What you are asked to do – Return every line in the entries below where the word "subunit" shows up.
#### Data to examine
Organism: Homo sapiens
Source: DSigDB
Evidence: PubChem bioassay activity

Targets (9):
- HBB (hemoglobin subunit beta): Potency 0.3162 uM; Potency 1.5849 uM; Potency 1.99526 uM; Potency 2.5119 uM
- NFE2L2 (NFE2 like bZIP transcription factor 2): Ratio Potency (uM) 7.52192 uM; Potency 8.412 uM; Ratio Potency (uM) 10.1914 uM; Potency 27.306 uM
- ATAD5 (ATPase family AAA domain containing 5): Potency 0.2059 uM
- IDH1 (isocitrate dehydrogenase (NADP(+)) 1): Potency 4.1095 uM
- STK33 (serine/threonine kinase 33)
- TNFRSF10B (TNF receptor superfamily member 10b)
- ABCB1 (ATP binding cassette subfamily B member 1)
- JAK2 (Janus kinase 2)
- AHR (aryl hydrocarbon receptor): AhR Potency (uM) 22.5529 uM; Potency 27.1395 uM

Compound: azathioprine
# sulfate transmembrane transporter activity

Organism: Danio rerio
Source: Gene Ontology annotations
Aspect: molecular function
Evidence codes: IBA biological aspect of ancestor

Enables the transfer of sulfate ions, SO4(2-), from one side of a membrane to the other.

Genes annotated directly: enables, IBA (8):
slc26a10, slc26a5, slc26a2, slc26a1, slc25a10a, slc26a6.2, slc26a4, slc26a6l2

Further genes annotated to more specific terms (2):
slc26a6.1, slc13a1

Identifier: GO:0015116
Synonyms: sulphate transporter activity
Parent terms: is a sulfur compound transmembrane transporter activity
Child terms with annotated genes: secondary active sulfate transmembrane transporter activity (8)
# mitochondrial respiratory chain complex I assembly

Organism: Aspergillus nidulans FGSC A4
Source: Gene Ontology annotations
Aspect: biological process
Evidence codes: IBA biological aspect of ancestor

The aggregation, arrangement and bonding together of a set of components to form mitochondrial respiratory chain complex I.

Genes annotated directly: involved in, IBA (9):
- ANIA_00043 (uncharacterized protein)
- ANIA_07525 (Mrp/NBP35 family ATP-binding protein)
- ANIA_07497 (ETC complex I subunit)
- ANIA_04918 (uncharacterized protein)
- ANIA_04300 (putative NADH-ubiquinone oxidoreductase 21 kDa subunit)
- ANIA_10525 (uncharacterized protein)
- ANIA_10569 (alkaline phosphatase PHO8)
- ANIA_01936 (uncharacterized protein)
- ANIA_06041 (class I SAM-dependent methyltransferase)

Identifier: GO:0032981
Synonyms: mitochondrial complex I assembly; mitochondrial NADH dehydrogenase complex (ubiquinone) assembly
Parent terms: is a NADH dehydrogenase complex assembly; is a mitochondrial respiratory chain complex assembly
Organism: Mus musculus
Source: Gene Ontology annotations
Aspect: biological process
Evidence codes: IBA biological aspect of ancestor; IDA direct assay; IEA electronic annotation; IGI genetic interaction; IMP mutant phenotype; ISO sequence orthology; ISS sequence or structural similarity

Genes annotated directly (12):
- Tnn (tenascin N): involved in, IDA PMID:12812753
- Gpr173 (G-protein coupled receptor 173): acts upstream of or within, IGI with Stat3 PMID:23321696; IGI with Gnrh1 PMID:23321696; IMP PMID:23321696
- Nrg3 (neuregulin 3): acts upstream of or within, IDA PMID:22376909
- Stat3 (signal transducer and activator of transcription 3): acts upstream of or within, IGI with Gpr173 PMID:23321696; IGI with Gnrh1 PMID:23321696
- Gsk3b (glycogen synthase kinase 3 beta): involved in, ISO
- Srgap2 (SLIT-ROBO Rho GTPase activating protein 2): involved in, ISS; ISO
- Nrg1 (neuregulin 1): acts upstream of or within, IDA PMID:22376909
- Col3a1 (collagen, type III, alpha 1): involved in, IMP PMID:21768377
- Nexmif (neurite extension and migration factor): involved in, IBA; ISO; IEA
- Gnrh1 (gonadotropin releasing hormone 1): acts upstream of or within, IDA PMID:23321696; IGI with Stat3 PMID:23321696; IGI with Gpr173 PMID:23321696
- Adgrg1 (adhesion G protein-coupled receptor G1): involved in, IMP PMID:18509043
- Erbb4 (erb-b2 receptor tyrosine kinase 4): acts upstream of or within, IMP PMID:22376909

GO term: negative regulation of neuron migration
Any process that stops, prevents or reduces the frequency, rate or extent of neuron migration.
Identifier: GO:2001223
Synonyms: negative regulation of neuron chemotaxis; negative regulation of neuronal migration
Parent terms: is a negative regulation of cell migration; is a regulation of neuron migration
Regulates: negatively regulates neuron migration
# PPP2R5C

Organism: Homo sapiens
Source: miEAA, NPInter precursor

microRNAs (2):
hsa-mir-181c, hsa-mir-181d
########
Reply to the task –
- HBB (hemoglobin subunit beta): Potency 0.3162 uM; Potency 1.5849 uM; Potency 1.99526 uM; Potency 2.5119 uM
- ANIA_07497 (ETC complex I subunit)
- ANIA_04300 (putative NADH-ubiquinone oxidoreductase 21 kDa subunit)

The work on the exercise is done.